For those of you who really enjoy a good steak or a good brisket, how do you feel about the fake meat substitutes? They make it with vegetables, or with insects, or in a lab. It’s not even appetizing because it’s fake.

Or if you like real sugar or real cream or milk, you’re going to choose that over the artificial stuff. It’s not the same. Artificial sweeteners, artificial creamers, soy milk, almond milk—they just don’t have the same appeal for those of you who enjoy the real thing.

In a similar way, we need to elevate God’s true, original design, so that when the opportunity is there for something else, we can say, “No.” And we don’t even have to say, “Thank you.” We just say, “No. That’s not God’s design. That’s not for me. God gave me these desires so that I would be drawn to my wife or my husband.

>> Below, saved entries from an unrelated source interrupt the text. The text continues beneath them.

RrC7309_p2, RrC730_p1, RrC7311_p4, RrC7313_p1, RrC7314_p1, RrC7316_p1, RrC7317_p1, RrC7317_p2, RrC7319_p2, RrC731_p2, RrC731_p5, RrC7325_p1, RrC7326_p2, RrC7329_p1, RrC732_p1, RrC732_p4, RrC7330_p1, RrC7330_p2, RrC7332_p1, RrC7335_p1, RrC7335_p2, RrC733_p3, RrC733_p4, RrC7340_p1, RrC7341_p1,
RrC7342_p2, RrC7343_p1, RrC7343_p2, RrC7345_p1, RrC7345_p2, RrC7348_p1, RrC7348_p2, RrC734_p1, RrC734_p3, RrC734_p4, RrC734_p6, RrC734_p7, RrC7350_p1, RrC7354_p2, RrC7355_p1, RrC7355_p3, RrC7356_p1, RrC735_p1, RrC735_p4, RrC7363_p2, RrC736_p7, RrC7375_p1, RrC737_p4, RrC737_p5, RrC737_p8,
RrC7380_p3, RrC7387_p1, RrC7388_p1, RrC738_p2, RrC738_p6, RrC7393_p1, RrC7396_p1, RrC7398_p2, RrC739_p5, RrC739_p6, RrC73_p2, RrC73_p5, RrC73_p8, RrC7403_p1, RrC7404_p2, RrC740_p1, RrC740_p3, RrC740_p5, RrC740_p6, RrC7412_p2, RrC7413_p1, RrC7415_p1, RrC7419_p2, RrC741_p3, RrC741_p5,
RrC7420_p2, RrC7421_p3, RrC7424_p1, RrC7428_p1, RrC7428_p2, RrC742_p4, RrC742_p6, RrC7435_p1, RrC7439_p1, RrC743_p3, RrC743_p4, RrC743_p5, RrC7447_p1, RrC744_p1, RrC744_p3, RrC7451_p1, RrC7452_p2, RrC7459_p2, RrC745_p2, RrC7460_p3, RrC7460_p4, RrC7463_p3, RrC7464_p2, RrC7465_p1, RrC7465_p2,
RrC7466_p2, RrC7468_p2, RrC746_p2, RrC746_p3, RrC7470_p1, RrC7472_p2, RrC7474_p2, RrC7476_p1, RrC7476_p3, RrC7478_p2, RrC7478_p3, RrC7480_p1, RrC7481_p1, RrC7486_p1, RrC7487_p3, RrC748_p3, RrC7494_p1, RrC749_p3, RrC749_p4, RrC74_p3, RrC74_p5, RrC7502_p1, RrC7503_p2, RrC7505_p1, RrC7509_p2,
RrC750_p2, RrC750_p4, RrC7510_p1, RrC7511_p1, RrC7511_p2, RrC7513_p2, RrC751_p1, RrC751_p3, RrC751_p4, RrC751_p5, RrC7521_p2, RrC7529_p3, RrC752_p1, RrC752_p2, RrC7531_p2, RrC7531_p3, RrC7533_p2, RrC7538_p2, RrC753_p2, RrC7546_p2, RrC754_p7, RrC7552_p1, RrC7552_p2, RrC7556_p4, RrC7559_p1,
RrC755_p4, RrC7560_p1, RrC7561_p2, RrC7562_p2, RrC7564_p1, RrC7564_p2, RrC7565_p1, RrC7568_p4, RrC7568_p5, RrC7569_p2, RrC7573_p1, RrC7577_p4, RrC7580_p1, RrC7586_p1, RrC7587_p1, RrC7587_p2, RrC7589_p2, RrC7590_p2, RrC7590_p3, RrC7592_p1, RrC7595_p1, RrC7595_p2, RrC7597_p1, RrC7597_p2, RrC759_p1,
RrC75_p4, RrC75_p5, RrC7603_p1, RrC7608_p1, RrC7609_p1, RrC760_p1, RrC760_p2, RrC760_p6, RrC7610_p1, RrC7610_p2, RrC761_p4, RrC761_p6, RrC7625_p1, RrC7626_p2, RrC7628_p1, RrC762_p1, RrC762_p2, RrC7634_p1, RrC7639_p1, RrC763_p8, RrC7648_p1, RrC764_p5, RrC764_p6, RrC7650_p1, RrC7653_p1,
RrC7659_p1, RrC765_p4, RrC765_p5, RrC7660_p2, RrC7663_p1, RrC7669_p1, RrC7670_p1, RrC7672_p2, RrC7675_p1, RrC7679_p2, RrC767_p2, RrC767_p6, RrC7680_p1, RrC7681_p1, RrC7683_p3, RrC7686_p2, RrC7687_p2, RrC7687_p3, RrC7687_p4, RrC768_p2, RrC7694_p1, RrC769_p2, RrC76_p5, RrC76_p7, RrC7707_p1,
RrC770_p3, RrC7712_p1, RrC7712_p3, RrC7714_p1, RrC7714_p2, RrC7716_p2, RrC771_p4, RrC7724_p1, RrC7725_p1, RrC7726_p1, RrC7728_p1, RrC772_p3, RrC7731_p2, RrC7731_p3, RrC7733_p2, RrC7734_p1, RrC7738_p1, RrC7739_p1, RrC773_p4, RrC7745_p1, RrC774_p1, RrC7751_p1, RrC7753_p3, RrC7754_p1, RrC7759_p3,
RrC7760_p1, RrC7764_p2, RrC7765_p1, RrC7766_p1, RrC7767_p1, RrC776_p2, RrC776_p5, RrC776_p6, RrC776_p7, RrC7771_p1, RrC7773_p1, RrC7777_p1, RrC7779_p2, RrC777_p1, RrC7780_p1, RrC7780_p2, RrC7780_p4, RrC7781_p2, RrC7783_p2, RrC7785_p1, RrC7789_p1, RrC778_p1, RrC778_p2, RrC778_p4, RrC778_p7,
RrC7790_p1, RrC7791_p1, RrC7793_p1, RrC7793_p2, RrC7794_p1, RrC7795_p1, RrC7798_p1, RrC7799_p1, RrC779_p1, RrC779_p2, RrC779_p7, RrC779_p8, RrC77_p10, RrC77_p2, RrC77_p6, RrC7802_p1, RrC7804_p2, RrC7805_p1, RrC7808_p3, RrC780_p3, RrC7811_p1, RrC7812_p1, RrC7812_p2, RrC7814_p2, RrC7816_p1,
RrC7818_p1, RrC781_p2, RrC781_p6, RrC781_p7, RrC781_p8, RrC7820_p1, RrC7825_p3, RrC7829_p1, RrC782_p2, RrC7831_p1, RrC7832_p1, RrC7836_p1, RrC7837_p3, RrC7838_p2, RrC783_p2, RrC783_p4, RrC7841_p2, RrC7844_p2, RrC7846_p1, RrC7847_p1, RrC7848_p1, RrC784_p8, RrC7850_p1, RrC7852_p3, RrC7855_p1,
RrC7856_p1, RrC7858_p1, RrC785_p1, RrC785_p2, RrC785_p3, RrC785_p6, RrC7864_p1, RrC7867_p1, RrC786_p1, RrC786_p3, RrC786_p4, RrC786_p5, RrC786_p9, RrC7877_p1, RrC787_p1, RrC787_p3, RrC787_p4, RrC787_p5, RrC787_p7, RrC7880_p2, RrC7889_p1, RrC7892_p2, RrC7893_p1, RrC7897_p1, RrC7897_p2,
RrC7898_p1, RrC789_p2, RrC78_p5, RrC78_p8, RrC7903_p1, RrC7905_p1, RrC7906_p1, RrC790_p2, RrC7913_p1, RrC7914_p3, RrC7916_p3, RrC7918_p1, RrC7918_p2, RrC7919_p1, RrC791_p1, RrC791_p7, RrC7922_p1, RrC7922_p3, RrC7925_p1, RrC7929_p1, RrC7931_p1, RrC7932_p1, RrC793_p2, RrC793_p4, RrC7940_p2,
RrC7952_p2, RrC7954_p1, RrC7956_p1, RrC7959_p1, RrC795_p4, RrC795_p5, RrC795_p6, RrC7963_p2, RrC7968_p1, RrC796_p4, RrC796_p5, RrC796_p6, RrC7973_p1, RrC7974_p1, RrC7975_p2, RrC7976_p1, RrC7978_p4, RrC797_p3, RrC797_p4, RrC7983_p2, RrC7986_p1, RrC798_p2, RrC7991_p1, RrC7996_p1, RrC7996_p3,
RrC7998_p1, RrC799_p3, RrC79_p1, RrC79_p10, RrC7_p12, RrC7_p6, RrC8003_p1, RrC8004_p1, RrC8004_p2, RrC8006_p1, RrC800_p5, RrC8010_p2, RrC8010_p3, RrC8012_p1, RrC8014_p1, RrC8017_p2, RrC801_p2, RrC801_p5, RrC801_p6, RrC8020_p2, RrC8022_p3, RrC8024_p1, RrC8027_p2, RrC8029_p1, RrC8029_p3,
RrC802_p1, RrC802_p2, RrC802_p3, RrC803_p4, RrC8043_p2, RrC8044_p1, RrC8044_p2, RrC8047_p2, RrC804_p1, RrC804_p6, RrC804_p7, RrC8051_p2, RrC8051_p3, RrC8053_p2, RrC8064_p1, RrC8065_p1, RrC8067_p1, RrC806_p4, RrC806_p5, RrC806_p8, RrC806_p9, RrC8072_p2, RrC8075_p3, RrC8077_p2, RrC807_p3,
RrC807_p5, RrC807_p8, RrC8081_p1, RrC8082_p2, RrC8085_p1, RrC8087_p1, RrC8087_p2, RrC808_p2, RrC808_p4, RrC8090_p1, RrC8091_p1, RrC8091_p2, RrC8098_p1, RrC809_p3, RrC809_p4, RrC80_p1, RrC80_p10, RrC80_p12, RrC80_p13, RrC80_p3, RrC80_p9, RrC8100_p1, RrC8102_p3, RrC8104_p1, RrC8108_p1,
RrC8110_p2, RrC8111_p1, RrC811_p4, RrC811_p5, RrC811_p6, RrC8120_p1, RrC8126_p1, RrC8128_p2, RrC812_p1, RrC812_p2, RrC812_p3, RrC812_p7, RrC8132_p2, RrC8134_p1, RrC8135_p3, RrC8137_p1, RrC8142_p1, RrC8148_p1, RrC814_p7, RrC8152_p1, RrC8157_p3, RrC815_p5, RrC8164_p1, RrC8165_p3, RrC8167_p1,
RrC8168_p3, RrC8171_p1, RrC8172_p1, RrC8173_p1, RrC8174_p3, RrC8176_p2, RrC8178_p1, RrC8179_p1, RrC8179_p2, RrC817_p5, RrC8181_p1, RrC8184_p3, RrC8185_p1, RrC8185_p2, RrC8188_p2, RrC8188_p3, RrC818_p5, RrC8194_p1, RrC8194_p3, RrC8195_p1, RrC8198_p2, RrC81_p6, RrC81_p7, RrC81_p9, RrC8201_p1,
RrC8204_p2, RrC820_p2, RrC820_p4, RrC8213_p1, RrC8215_p1, RrC8219_p1, RrC8220_p1, RrC8224_p1, RrC8224_p2, RrC8230_p1, RrC8231_p1, RrC8231_p3, RrC8232_p2, RrC8233_p1, RrC8237_p1, RrC823_p3, RrC823_p4, RrC823_p5, RrC823_p6, RrC823_p8, RrC8246_p1, RrC8247_p2, RrC824_p5, RrC8254_p1, RrC8255_p1,
RrC8258_p1, RrC8258_p2, RrC8259_p1, RrC825_p4, RrC825_p5, RrC8264_p1, RrC8267_p1, RrC826_p1, RrC826_p3, RrC826_p5, RrC8271_p2, RrC8280_p1, RrC8281_p1, RrC8281_p3, RrC8283_p1, RrC8287_p1, RrC8288_p1, RrC8288_p2, RrC828_p1, RrC828_p2, RrC828_p3, RrC8290_p1, RrC8290_p2, RrC8292_p2, RrC8294_p1,
RrC8295_p2, RrC82_p11, RrC82_p12, RrC82_p13, RrC82_p2, RrC82_p5, RrC82_p8, RrC8301_p1, RrC8307_p1, RrC8307_p2, RrC8308_p1, RrC8309_p2, RrC830_p3, RrC8313_p1, RrC8315_p1, RrC8316_p3, RrC831_p1, RrC8320_p1, RrC8320_p2, RrC8323_p2, RrC832_p3, RrC832_p4, RrC832_p5, RrC832_p9, RrC8330_p3,
RrC8331_p2, RrC8333_p1, RrC8333_p2, RrC8345_p2, RrC8348_p3, RrC8349_p2, RrC834_p2, RrC834_p4, RrC834_p5, RrC8351_p1, RrC8353_p1, RrC8361_p1, RrC8368_p3, RrC8369_p1, RrC836_p1, RrC836_p6, RrC836_p7, RrC8372_p1, RrC8375_p1, RrC8378_p2, RrC837_p5, RrC8384_p1, RrC8385_p2, RrC8386_p1, RrC8386_p2,
RrC8389_p2, RrC8395_p2, RrC8397_p3, RrC839_p1, RrC839_p3, RrC83_p10, RrC83_p4, RrC83_p6, RrC83_p8, RrC83_p9, RrC8401_p1, RrC8404_p1, RrC8406_p1, RrC8406_p3, RrC840_p3, RrC840_p6, RrC8419_p2, RrC841_p7, RrC8421_p1, RrC8427_p2, RrC8429_p1, RrC842_p1, RrC842_p4, RrC842_p7, RrC8431_p1,
RrC8433_p2, RrC8433_p3, RrC8434_p1, RrC8439_p3, RrC8439_p4, RrC843_p1, RrC843_p2, RrC843_p3, RrC843_p6, RrC8440_p1, RrC8444_p1, RrC8445_p1, RrC844_p1, RrC8450_p1, RrC8452_p1, RrC8453_p1, RrC845_p3, RrC8460_p1, RrC8461_p1, RrC8463_p1, RrC8464_p1, RrC8465_p3, RrC8471_p2, RrC8474_p1, RrC8475_p3,
RrC847_p2, RrC847_p5, RrC8482_p1, RrC8484_p1, RrC8488_p1, RrC848_p2, RrC848_p4, RrC8492_p2, RrC8493_p2, RrC8496_p1, RrC8498_p2, RrC849_p5, RrC84_p1, RrC84_p2, RrC84_p3, RrC84_p5, RrC84_p6, RrC84_p8, RrC8504_p1, RrC8505_p1, RrC8506_p3, RrC8507_p2, RrC8508_p1, RrC850_p1, RrC850_p3,
RrC8512_p2, RrC8512_p3, RrC8513_p2, RrC8517_p1, RrC8518_p1, RrC851_p2, RrC8527_p2, RrC8529_p2, RrC852_p2, RrC852_p3, RrC852_p4, RrC8534_p1, RrC8535_p1, RrC8535_p2, RrC853_p3, RrC8541_p1, RrC8545_p1, RrC8545_p2, RrC8549_p1, RrC854_p1, RrC854_p3, RrC854_p4, RrC8555_p2, RrC8559_p1, RrC8566_p1,
RrC856_p1, RrC856_p3, RrC856_p6, RrC8579_p1, RrC857_p1, RrC857_p4, RrC857_p5, RrC8580_p1, RrC8582_p1, RrC8583_p1, RrC8588_p1, RrC8589_p1, RrC858_p1, RrC8590_p1, RrC8591_p1, RrC8593_p1, RrC859_p4, RrC85_p10, RrC85_p3, RrC85_p9, RrC8600_p4, RrC8601_p1, RrC8602_p1, RrC8603_p1, RrC8609_p1,
RrC8611_p2, RrC8615_p1, RrC8618_p1, RrC861_p3, RrC861_p4, RrC861_p5, RrC861_p6, RrC8624_p1, RrC8629_p2, RrC862_p1, RrC862_p3, RrC862_p7, RrC8630_p2, RrC8632_p1, RrC8637_p1, RrC8639_p3, RrC863_p1, RrC863_p2, RrC863_p4, RrC8648_p1, RrC8649_p1, RrC8649_p2, RrC864_p4, RrC864_p5, RrC8651_p1,
RrC8652_p1, RrC8652_p4, RrC8658_p1, RrC8662_p2, RrC8662_p4, RrC8666_p2, RrC8676_p1, RrC8677_p1, RrC8678_p2, RrC8682_p1, RrC8683_p1, RrC8686_p1, RrC8687_p2, RrC8690_p1, RrC8690_p2, RrC8695_p1, RrC8696_p1, RrC8697_p1, RrC8698_p2, RrC86_p12, RrC86_p14, RrC86_p6, RrC86_p8, RrC86_p9, RrC8702_p1,
RrC8703_p1, RrC8706_p1, RrC8706_p2, RrC870_p2, RrC870_p3, RrC8714_p1, RrC8720_p2, RrC8721_p1, RrC8723_p1, RrC8724_p1, RrC872_p2, RrC8734_p1, RrC8734_p2, RrC8735_p2, RrC8737_p1, RrC8738_p2, RrC8738_p4, RrC873_p5, RrC8740_p1, RrC8749_p1, RrC8749_p2, RrC8752_p1, RrC8754_p1, RrC8755_p1, RrC8763_p1,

And for you young men who aren’t married yet, God gave you those desires in order to move you to marriage. Get a job. Be responsible. Learn to serve others. And get married. That’s what men should be aiming for who have a physical desire. Find a wife and love her the way Christ loves the church. Marriage is not settling. Marriage is a gift.

As Hebrews 13 says—Let marriage be held in honor among all, and let the marriage bed be undefiled. We need to elevate God’s design.

Like I said, we are only going to be covering two of the principles today, but Lord willing, we’ll continue this list next time and continue growing in how we can progress in purity and learn self-control.

We’re all growing, and we’re all fighting. But we should be thankful to God that He is on our side.